A total of 15 organizations from Arlington, the District and the rest of the metropolitan Washington region penned a new letter last Thursday (Nov. 1) to both local and federal transportation officials working on the project, calling the inclusion of a trail alongside the bridge part of “a once in a generation opportunity to transform our regional transportation network.”
Planners are still sorting out exactly what the new bridge might look like. The original structure, which runs from near the Pentagon in Arlington to Southwest D.C., was built back in 1904, and officials from around the region have viewed replacing it as a necessary step for improving freight and passenger rail service between D.C. and Northern Virginia.
However, the prospect of including a trail alongside the new Long Bridge was not formally included in the various assessments of potential designs of the project. Accordingly, the group penning the letter sought to emphasize the benefits such a trail could have for the region’s commuters, and its economy.
The organizations — which include the Crystal City Civic Association, Friends of Long Bridge Park, the Washington Area Bicyclist Association, and Greater Greater Washington — stressed that any new trail crossing the Potomac River would provide “crucial links to several important regional trails.” The current crossing along the 14th Street Bridge does not offer a connection to the regional trail network on the D.C. side. of the bridge, and the friends group supporting the Mt. Vernon Trail co-signed the letter.
The groups also stressed that such a trail would spur economic development “by linking two key activity nodes in Southwest D.C. and Crystal City.” That goes doubly so if officials also follow the groups’ recommendation that the trail “connect to the esplanade in Long Bridge Park” and “extend as far towards L’Enfant Plaza as physically possible” on the D.C. side.
Perhaps most importantly, the letter urges that the trail “be funded and constructed concurrently with the rail component of the Long Bridge project,” and that it “should be incorporated into the design of the broader project in a way that optimizes the achievability of the project with regard to cost and complexity.”
In a draft of an environmental impact statement prepared in late June, federal and local planners stress that any trail is “not part of the purpose and need” of the project. Even still, they agreed to include the study of four potential trail crossings in more detailed studies of the project to be completed over the coming months.
Planners have so far narrowed potential designs of the bridge replacement down to two options; both involve building a new, two-track bridge alongside the existing structure, but one alternative calls for the current bridge to stay in place and the other would involve fully replacing it.
Two of the trail designs call for building the crossing alongside the new bridge. Two others call for building the trail along its own, independent bridge: one proposal envisions it being upstream of the new two-track bridge, another would be downstream.

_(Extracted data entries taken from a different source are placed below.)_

# PMC6538374-elife-45672-supp1.xlsx-Most Affected Genes SMARCB1 KD-Top Upregulated Genes AR

Organism: Homo sapiens
Source: Enrichr library Rummagene transcription factors
Set type: gene sets mined from supplementary tables of open-access papers
Resource: https://rummagene.com/

Genes (10):
FEZF1, FGF8, HHEX, MEOX2, PCDH8, SHISA3, SIX6, SLC17A6, SOX21, ZIC1

Study: PMC6538374
IFT22, IFT25, IFT27, IFT38, IFT43, IFT46, IFT52, IFT54, IFT56, IFT57, IFT70A, IFT70B, IFT74, IFT74-AS1, IFT80, IFT81, IFT88, IFTAP, IGBP1, IGBP1C, IGDCC3, IGDCC4, IGF1, IGF1R, IGF2BP1,
IGF2BP2, IGF2BP2-AS1, IGF2BP3, IGF2R, IGFALS, IGFBP1, IGFBP2, IGFBP3, IGFBP4, IGFBP5, IGFBP6, IGFBP7, IGFL2-AS1, IGFL4, IGFLR1, IGHA2, IGHD, IGHD1-14, IGHD1-20, IGHD1-7, IGHD3-9, IGHD6-13, IGHD7-27, IGHE, IGHEP2,
IGHG1, IGHG2, IGHG3, IGHG4, IGHJ1, IGHJ1P, IGHJ2, IGHJ2P, IGHJ3, IGHJ4, IGHJ5, IGHMBP2, IGHV1-24, IGHV3-35, IGHV3-63, IGHV6-1, IGHVII-49-1, IGHVIII-26-1, IGKC, IGLC1, IGLC6, IGLJ5, IGLL1, IGLV1-44, IGLV1-47,
IGLV3-19, IGLV3-22, IGLV3-7, IGLV3-9, IGLV4-69, IGLV6-57, IGLV7-43, IGLV9-49, IGLVI-70, IGSF10, IGSF11, IGSF22, IGSF23, IGSF3, IGSF6, IGSF9, IGSF9B, IK, IKBIP, IKBKB, IKBKB-DT, IKBKE, IKBKG, IKZF1, IKZF2,
IKZF3, IKZF4, IKZF5, IL10, IL10RA, IL10RB, IL11RA, IL12A, IL12A-AS1, IL12B, IL12RB1, IL12RB2, IL13, IL13RA1, IL13RA2, IL15, IL15RA, IL16, IL17B, IL17D, IL17RA, IL17RB, IL17RC, IL17RD, IL17RE,
IL17REL, IL18, IL18BP, IL18R1, IL18RAP, IL19, IL1A, IL1B, IL1R1, IL1R2, IL1RAP, IL1RN, IL20, IL20RA, IL21R, IL23A, IL23R, IL25, IL2RB, IL2RG, IL31RA, IL32, IL33R, IL34, IL3RA,
IL40, IL4I1, IL4R, IL5, IL5RA, IL6, IL6-AS1, IL6R, IL6R-AS1, IL6ST, IL6ST-DT, IL7, IL7R, ILDR1, ILDR2, ILF2, ILF3, ILF3-DT, ILK, ILRUN, ILRUN-AS1, IMMP1L, IMMP2L, IMMT, IMP3,
IMP4, IMPA1, IMPA2, IMPACT, IMPDH1, IMPDH1P10, IMPDH2, IMPG1, INAFM1, INAVA, INCA1, INCENP, ING1, ING2, ING2-DT, ING3, ING4, ING5, INGX, INHA, INHBA, INHBA-AS1, INHBC, INHBE, INIP,
INKA1, INKA2, INMT, INMT-MINDY4, INO80, INO80B, INO80B-WBP1, INO80C, INO80D, INO80E, INPP1, INPP4A, INPP4B, INPP5A, INPP5B, INPP5D, INPP5E, INPP5F, INPP5J, INPP5K, INPPL1, INS, INS-IGF2, INSC, INSIG1,
INSIG1-DT, INSIG2, INSL6, INSR, INSRR, INSYN1, INSYN2A, INTS1, INTS10, INTS11, INTS12, INTS13, INTS14, INTS15, INTS2, INTS3, INTS4, INTS5, INTS6, INTS6-AS1, INTS6L, INTS6L-AS1, INTS6P1, INTS7, INTS8,
INTS9, INTU, INVS, IP6K1, IP6K2, IP6K3, IPCEF1, IPMK, IPO11, IPO13, IPO4, IPO5, IPO7, IPO8, IPO9, IPO9-AS1, IPPK, IQANK1, IQCB1, IQCC, IQCE, IQCH, IQCH-AS1, IQCK, IQCN,
IQGAP1, IQGAP2, IQGAP3, IQSEC1, IQSEC2, IQSEC3, IQSEC3P3, IQUB, IRAG1, IRAG1-AS1, IRAG2, IRAK1, IRAK1BP1, IRAK2, IRAK3, IRAK4, IREB2, IRF1, IRF2, IRF2-DT, IRF2BP1, IRF2BP2, IRF2BPL, IRF3, IRF4,
IRF5, IRF6, IRF7, IRF8, IRF9, IRGM, IRGQ, IRS1, IRS2, IRX3, IRX4-DT, IRX6, ISCA1, ISCA2, ISCU, ISG15, ISG20, ISG20L2, ISL1, ISL1-DT, ISL2, ISLR, ISLR2, ISM1, ISM2,
ISOC1, ISOC2, IST1, ISY1, ISY1-RAB43, ISYNA1, ITCH, ITFG1, ITFG2, ITFG2-AS1, ITGA1, ITGA10, ITGA11, ITGA2, ITGA2B, ITGA3, ITGA4, ITGA5, ITGA6, ITGA7, ITGA9, ITGA9-AS1, ITGAE, ITGAL, ITGAM,
ITGAV, ITGAX, ITGB1, ITGB1-DT, ITGB1BP1, ITGB1BP2, ITGB2, ITGB2-AS1, ITGB3, ITGB3BP, ITGB4, ITGB5, ITGB6, ITGB7, ITGB8, ITGB8-AS1, ITGBL1, ITIH1, ITIH2, ITIH3, ITIH4, ITIH5, ITK, ITLN2, ITM2B,
ITM2C, ITPA, ITPK1, ITPKA, ITPKB, ITPKB-IT1, ITPKC, ITPR1, ITPR1-DT, ITPR2, ITPR3, ITPRID1, ITPRID2, ITPRIP, ITPRIPL1, ITPRIPL2, ITSN1, ITSN2, IVD, IVNS1ABP, IWS1, IYD, IZUMO1, IZUMO2, IZUMO4,
JADE1, JADE2, JAG1, JAG2, JAGN1, JAK1, JAK2, JAK3, JAKMIP1-DT, JAKMIP3, JAM2, JAML, JARID2, JARID2-AS1, JAZF1, JCAD, JCADP1, JDP2, JHY, JKAMP, JMJD1C, JMJD1C-AS1, JMJD4, JMJD4P1, JMJD6,
JMJD7, JMJD7-PLA2G4B, JMJD8, JMY, JOSD1, JOSD2, JPH2, JPH3, JPH4, JPT1, JPT2, JPX, JRK, JRKL, JSRP1, JTB, JTB-DT, JUN, JUNB, JUND, JUP, KALRN, KANK1, KANK2, KANK3,
KANK4, KANSL1, KANSL1-AS1, KANSL1L, KANSL2, KANSL3, KANTR, KARS1, KARS1P2, KASH5, KAT14, KAT2A, KAT2B, KAT5, KAT6A, KAT6B, KAT7, KAT8, KATNA1, KATNAL1, KATNAL2, KATNB1, KATNBL1, KATNIP, KAZALD1,
KAZALD1-DT, KAZN, KAZN-AS1, KBTBD11-OT1, KBTBD2, KBTBD3, KBTBD4, KBTBD6, KBTBD6-DT, KBTBD7, KBTBD8, KC877392.1, KCMF1, KCNA1, KCNA2, KCNA3, KCNA4, KCNAB1, KCNAB2, KCNAB3, KCNB1, KCNB2, KCNC1, KCNC2, KCNC3,
KCNC4, KCNC4-DT, KCND1, KCND2, KCND3, KCNE1, KCNE3, KCNE4, KCNF1, KCNG1, KCNG3, KCNH1, KCNH2, KCNH3, KCNH4, KCNH5, KCNH6, KCNH7, KCNH8, KCNIP1, KCNIP1-OT1, KCNIP2, KCNIP2-AS1, KCNIP3, KCNIP4,
KCNJ11, KCNJ12, KCNJ15, KCNJ2, KCNJ2-AS1, KCNJ3, KCNJ4, KCNJ5, KCNJ5-AS1, KCNJ6, KCNJ8, KCNJ9, KCNK1, KCNK10, KCNK12, KCNK13, KCNK15, KCNK16, KCNK2, KCNK4, KCNK4-CATSPERZ, KCNK5, KCNK6, KCNK9, KCNMA1,
KCNMB4, KCNN1, KCNN2, KCNN3, KCNN4, KCNQ1, KCNQ1OT1, KCNQ2, KCNQ3, KCNQ4, KCNQ5, KCNS1, KCNS2, KCNS3, KCNT1, KCNT2, KCP, KCTD1, KCTD10, KCTD11, KCTD12, KCTD13, KCTD14, KCTD15, KCTD16,
KCTD17, KCTD18, KCTD19, KCTD2, KCTD20, KCTD21, KCTD21-AS1, KCTD3, KCTD5, KCTD6, KCTD7, KCTD8, KCTD9, KDELR1, KDELR2, KDF1, KDM1A, KDM1B, KDM2A, KDM2B, KDM3A, KDM3B, KDM4A, KDM4B, KDM4C,
KDM4D, KDM5A, KDM5B, KDM5C, KDM5D, KDM6A, KDM6B, KDM7A, KDM7A-DT, KDM8, KDR, KDSR, KDSR-DT, KEAP1, KEL, KF456478.1, KGD4, KHDC1, KHDC1-AS1, KHDC4, KHDRBS1, KHDRBS2, KHDRBS3, KHK, KHNYN,
KHSRP, KIAA0040, KIAA0232, KIAA0319, KIAA0319L, KIAA0513, KIAA0586, KIAA0753, KIAA0825, KIAA0930, KIAA1143, KIAA1191, KIAA1191P2, KIAA1217, KIAA1328, KIAA1549, KIAA1549L, KIAA1586, KIAA1614, KIAA1671, KIAA1671-AS1, KIAA1755, KIAA1958, KIAA2012, KIAA2013,
KIAA2013P1, KICS2, KIDINS220, KIF11, KIF13A, KIF14, KIF15, KIF16B, KIF17, KIF18A, KIF18B, KIF19, KIF1A, KIF1B, KIF1C, KIF20A, KIF20B, KIF21A, KIF21B, KIF22, KIF23, KIF23-AS1, KIF25, KIF26A, KIF26B,
KIF27, KIF2A, KIF2B, KIF2C, KIF3A, KIF3AP1, KIF3B, KIF3C, KIF4A, KIF4B, KIF5B, KIF5C, KIF6, KIF7, KIF9, KIFAP3, KIFBP, KIFC1, KIFC2, KIFC3, KIN, KIR3DX1, KIRREL1, KIRREL2, KIRREL3,
KIRREL3-AS3, KISS1R, KIT, KITLG, KIZ, KLB, KLC1, KLC2, KLC3, KLC4, KLF10, KLF11, KLF13, KLF15, KLF16, KLF17P2, KLF2, KLF2-DT, KLF2P4, KLF3, KLF4, KLF4P1, KLF5, KLF6, KLF7,
KLHDC1, KLHDC10, KLHDC2, KLHDC3, KLHDC4, KLHDC7A, KLHDC7B, KLHDC7B-DT, KLHDC8A, KLHDC8B, KLHDC9, KLHL10, KLHL11, KLHL12, KLHL13, KLHL14, KLHL17, KLHL18, KLHL2, KLHL20, KLHL21, KLHL22, KLHL24, KLHL25P1, KLHL26,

The transit advocates at Greater Greater Washington have expressed doubts about these proposals in the past, arguing that the designs “do the bare minimum” and represent a missed opportunity for planners. However, officials did agree to examine trail crossings over the Long Bridge Park side of the G.W. Parkway, “with an evaluation of connections to the Mount Vernon Trail and Ohio Drive S.W.,” two features that were previously championed by Greater Greater Washington.
Even still, there remains no guarantee that the trail will indeed be included in the project — the June report notes that Virginia rail officials noted “noted that the primary focus of the project is increasing rail capacity, and expressed significant concerns regarding safety and constructability of any combined-mode structure.”
Planners are still a long ways off from finalizing designs, however. The first step is settling on a single “preferred alternative” to examine in more detail, which planners hope to do within the next two months.
Officials then hope to have engineering and environmental analyses drawn up by summer 2019, and the project still needs additional funding. Virginia officials and the rail company CSX, which owns the bridge, have committed to chip in a total of $30 million for the effort, though there’s no telling just how much the bridge replacement might ultimately cost.
The Carlin Springs Road Bridge construction has passed the halfway point, and some more road closures are on the way as work wraps up.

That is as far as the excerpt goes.